WORK TO COMPLETE:
Repeat only what appears from the line containing "formula C7H13O10P, charge" through the last line of the listing below, exactly as written.

MATERIAL SHOWN:
D-Glycero-D-manno-heptose7-phosphate (cpd04918) in ModelSEED biochemistry

formula C7H13O10P, charge -2, mass 289.0; SMILES O=P([O-])([O-])OC[C@@H](O)[C@H]1O[C@@H](O)[C@@H](O)[C@@H](O)[C@@H]1O; InChIKey SDADNVAZGVDAIM-ZUHYCWGWSA-L

Synonyms: (5R)-5-[(1R)-1-hydroxy-2-(phosphonatooxy)ethyl]-beta-D-lyxopyranose; D-glycero-beta-D-manno-Heptose 7-phosphate; D-glycero-beta-D-manno-heptose 7-phosphate; D-glycero-beta-D-manno-heptose-7-phosphate

KEGG C07836; MetaCyc CPD-12543; ChEBI 60204; BiGG gmhep7p

Formed in:
- Sedoheptulose7-phosphate <=> D-Glycero-D-manno-heptose7-phosphate (rxn03917, EC 5.3.1.28)
- 2 Sedoheptulose7-phosphate <=> D-Glycero-D-manno-heptose7-phosphate + D-glycero-alpha-D-manno-Heptose 7-phosphate (rxn49796)
Consumed in:
- ATP + D-Glycero-D-manno-heptose7-phosphate <=> ADP + H+ + D-Glycero-D-manno-heptose1-7-bisphosphate (rxn03918, EC 2.7.1.167)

RESULT OF THIS TASK:
formula C7H13O10P, charge -2, mass 289.0; SMILES O=P([O-])([O-])OC[C@@H](O)[C@H]1O[C@@H](O)[C@@H](O)[C@@H](O)[C@@H]1O; InChIKey SDADNVAZGVDAIM-ZUHYCWGWSA-L

Synonyms: (5R)-5-[(1R)-1-hydroxy-2-(phosphonatooxy)ethyl]-beta-D-lyxopyranose; D-glycero-beta-D-manno-Heptose 7-phosphate; D-glycero-beta-D-manno-heptose 7-phosphate; D-glycero-beta-D-manno-heptose-7-phosphate

KEGG C07836; MetaCyc CPD-12543; ChEBI 60204; BiGG gmhep7p

Formed in:
- Sedoheptulose7-phosphate <=> D-Glycero-D-manno-heptose7-phosphate (rxn03917, EC 5.3.1.28)
- 2 Sedoheptulose7-phosphate <=> D-Glycero-D-manno-heptose7-phosphate + D-glycero-alpha-D-manno-Heptose 7-phosphate (rxn49796)
Consumed in:
- ATP + D-Glycero-D-manno-heptose7-phosphate <=> ADP + H+ + D-Glycero-D-manno-heptose1-7-bisphosphate (rxn03918, EC 2.7.1.167)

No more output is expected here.